What needs to be done:
The required output is a number: how many lines of the data below include the string "does".
□ □ □
Generated by homology with MetaCyc database (JunGeng/Microbiota-D3): photorespiration
Organism: Bilophila wadsworthia ATCC 49260
3 reactions and 4 genes.

1. serine hydroxymethyltransferase;5,10-methylenetetrahydrofolate:glycine hydroxymethyltransferase, EC 2.1.2.1
   L-serine + H4PteGlun ⇌ glycine + (-)CH2H4folate + H2O  (system)
   Genes: WP_029436273.1

2. gcv system;glycine decarboxylase;glycine cleavage complex
   glycine + NAD+ + H4PteGlun ⇌ ammonium + CO2 + (-)CH2H4folate + NADH  (system)
   Genes: WP_005028825.1 or WP_029435987.1

3. glycolate oxidase, EC 1.1.3.15
   glycolate + oxygen → glyoxylate + hydrogen peroxide  (system)
   Genes: WP_029436386.1
Alanine and Aspartate Metabolism in an organism or community that the file does not name
Subsystem of 17485 (SBRG/Pseudomonas_putida_GEMs), a genome-scale metabolic model of an organism or community that the file does not name. It holds 10 reactions and 15 genes.
The model file names no subsystems; reactions are grouped by the subsystem or pathway that their identifiers have in BiGG, VMH, KEGG or MetaCyc.

reaction | equation | compartment | EC | gene rule | PMID
ALAR: alanine racemase | L-Alanine ⇌ D-Alanine | cytosol | 5.1.1.1 | 12633_03254 or 12633_05387 | -
DAAD: D Amino acid dehydrogenase | D-Alanine + FAD + H2O → FADH2 + Ammonium + Pyruvate | cytosol | 1.4.99.1 | PP_4434 or PP_5270 | -
ALATA_L: L alanine transaminase | 2-Oxoglutarate + L-Alanine ⇌ L-Glutamate + Pyruvate | cytosol | 2.6.1.2 | 12633_01431 or 12633_00874 | -
ASPTA: aspartate transaminase | 2-Oxoglutarate + L-Aspartate ⇌ L-Glutamate + Oxaloacetate | cytosol | 2.6.1.1 | PP_1972 | -
ASPR: Aspartate racemase | D-Aspartate → L-Aspartate | cytosol | 5.1.1.13 | CD630_22540 | -
ASNS1: asparagine synthase glutamine hydrolysing | L-Aspartate + ATP + L-Glutamine + H2O → AMP + L-Asparagine + L-Glutamate + H+ + Diphosphate | cytosol | 6.3.5.4 | PP_1750 | -
ASNN: L asparaginase | L-Asparagine + H2O → L-Aspartate + Ammonium | cytosol | 3.5.1.1 | 12633_00539 or 12633_03452 or 12633_04266 | -
ASPO1: L aspartate oxidase | L-Aspartate + H2O + O2 → Hydrogen peroxide + Ammonium + Oxaloacetate | cytosol | 1.4.3.16 | PP_1426 | -
ASPT: L aspartase | L-Aspartate → Fumarate + Ammonium | cytosol | 4.3.1.1 | 12633_05452 | -
ASNNpp: L asparaginase | L-Asparagine + H2O → L-Aspartate + Ammonium | compartment p | 3.5.1.1 | ansB [PP_2453] | -
ModelinRefCondition_26dap_LL (SystemsBioinformatics/cbmpy): Purine and Pyrimidine Biosynthesis
Organism: an organism or community that the file does not name
17 reactions.
The model file names no subsystems; reactions are grouped by the subsystem or pathway that their identifiers have in BiGG, VMH, KEGG or MetaCyc.

- ATP + H2O + L-Glutamine + UTP -> ADP + 2 H+ + Phosphate + L-Glutamate + CTP in the cytosol. CTP synthase (glutamine) (EC 6.3.4.2), no gene assigned.
- L-Aspartate + Carbamoyl phosphate -> H+ + Phosphate + N-Carbamoyl-L-aspartate in the cytosol. aspartate carbamoyltransferase (EC 2.1.3.2), no gene assigned.
- H2O + (S)-Dihydroorotate <-> H+ + N-Carbamoyl-L-aspartate in the cytosol. dihydroorotase (EC 3.5.2.3), no gene assigned.
- (S)-2-[5-Amino-1-(5-phospho-D-ribosyl)imidazole-4-carboxamido]succinate <-> 5-Amino-1-(5-Phospho-D-ribosyl)imidazole-4-carboxamide + Fumarate in the cytosol. adenylosuccinate lyase (EC 4.3.2.2), no gene assigned.
- 5-Amino-1-(5-Phospho-D-ribosyl)imidazole-4-carboxamide + 10-Formyltetrahydrofolate <-> 5-Formamido-1-(5-phospho-D-ribosyl)imidazole-4-carboxamide + 5,6,7,8-Tetrahydrofolate in the cytosol. phosphoribosylaminoimidazolecarboxamide formyltransferase (EC 2.1.2.3), no gene assigned.
- H2O + IMP <-> 5-Formamido-1-(5-phospho-D-ribosyl)imidazole-4-carboxamide in the cytosol. IMP cyclohydrolase (EC 2.1.2.3, 3.5.4.10), no gene assigned.
- 10-Formyltetrahydrofolate + N1-(5-Phospho-D-ribosyl)glycinamide <-> H+ + 5,6,7,8-Tetrahydrofolate + N2-Formyl-N1-(5-phospho-D-ribosyl)glycinamide in the cytosol. phosphoribosylglycinamide formyltransferase (EC 2.1.2.2), no gene assigned.
- ATP + H2O + L-Glutamine + N2-Formyl-N1-(5-phospho-D-ribosyl)glycinamide -> ADP + H+ + Phosphate + L-Glutamate + 2-(Formamido)-N1-(5-phospho-D-ribosyl)acetamidine in the cytosol. phosphoribosylformylglycinamidine synthase (EC 6.3.5.3), no gene assigned.
- ATP + 2-(Formamido)-N1-(5-phospho-D-ribosyl)acetamidine -> ADP + 2 H+ + Phosphate + 5-amino-1-(5-phospho-D-ribosyl)imidazole in the cytosol. phosphoribosylaminoimidazole synthase (EC 6.3.3.1), no gene assigned.
- N6-(1,2-Dicarboxyethyl)-AMP <-> AMP + Fumarate in the cytosol. adenylsuccinate lyase (EC 4.3.2.2), no gene assigned.
- NAD+ + H2O + IMP -> H+ + NADH + Xanthosine 5'-phosphate in the cytosol. IMP dehydrogenase (EC 1.1.1.205), no gene assigned.
- ATP + Ammonium + Xanthosine 5'-phosphate -> 2 H+ + Diphosphate + AMP + GMP in the cytosol. GMP synthase (EC 6.3.5.2), no gene assigned.
- ATP + H2O + L-Glutamine + Xanthosine 5'-phosphate -> 2 H+ + Diphosphate + L-Glutamate + AMP + GMP in the cytosol. GMP synthase (EC 6.3.5.2), no gene assigned.
- GTP + L-Aspartate + IMP -> 2 H+ + Phosphate + N6-(1,2-Dicarboxyethyl)-AMP + GDP in the cytosol. adenylosuccinate synthase (EC 6.3.4.4), no gene assigned.
- H+ + Orotidine 5'-phosphate -> CO2 + UMP in the cytosol. orotidine-5'-phosphate decarboxylase (EC 4.1.1.23), no gene assigned.
- Diphosphate + Orotidine 5'-phosphate <-> 5-Phospho-alpha-D-ribose 1-diphosphate + Orotate in the cytosol. orotate phosphoribosyltransferase (EC 2.4.2.10), no gene assigned.
- H2O + L-Glutamine + 5-Phospho-alpha-D-ribose 1-diphosphate -> Diphosphate + L-Glutamate + 5-Phospho-beta-D-ribosylamine in the cytosol. glutamine phosphoribosyldiphosphate amidotransferase (EC 2.4.2.14), no gene assigned.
□ □ □
Exercise answer:
3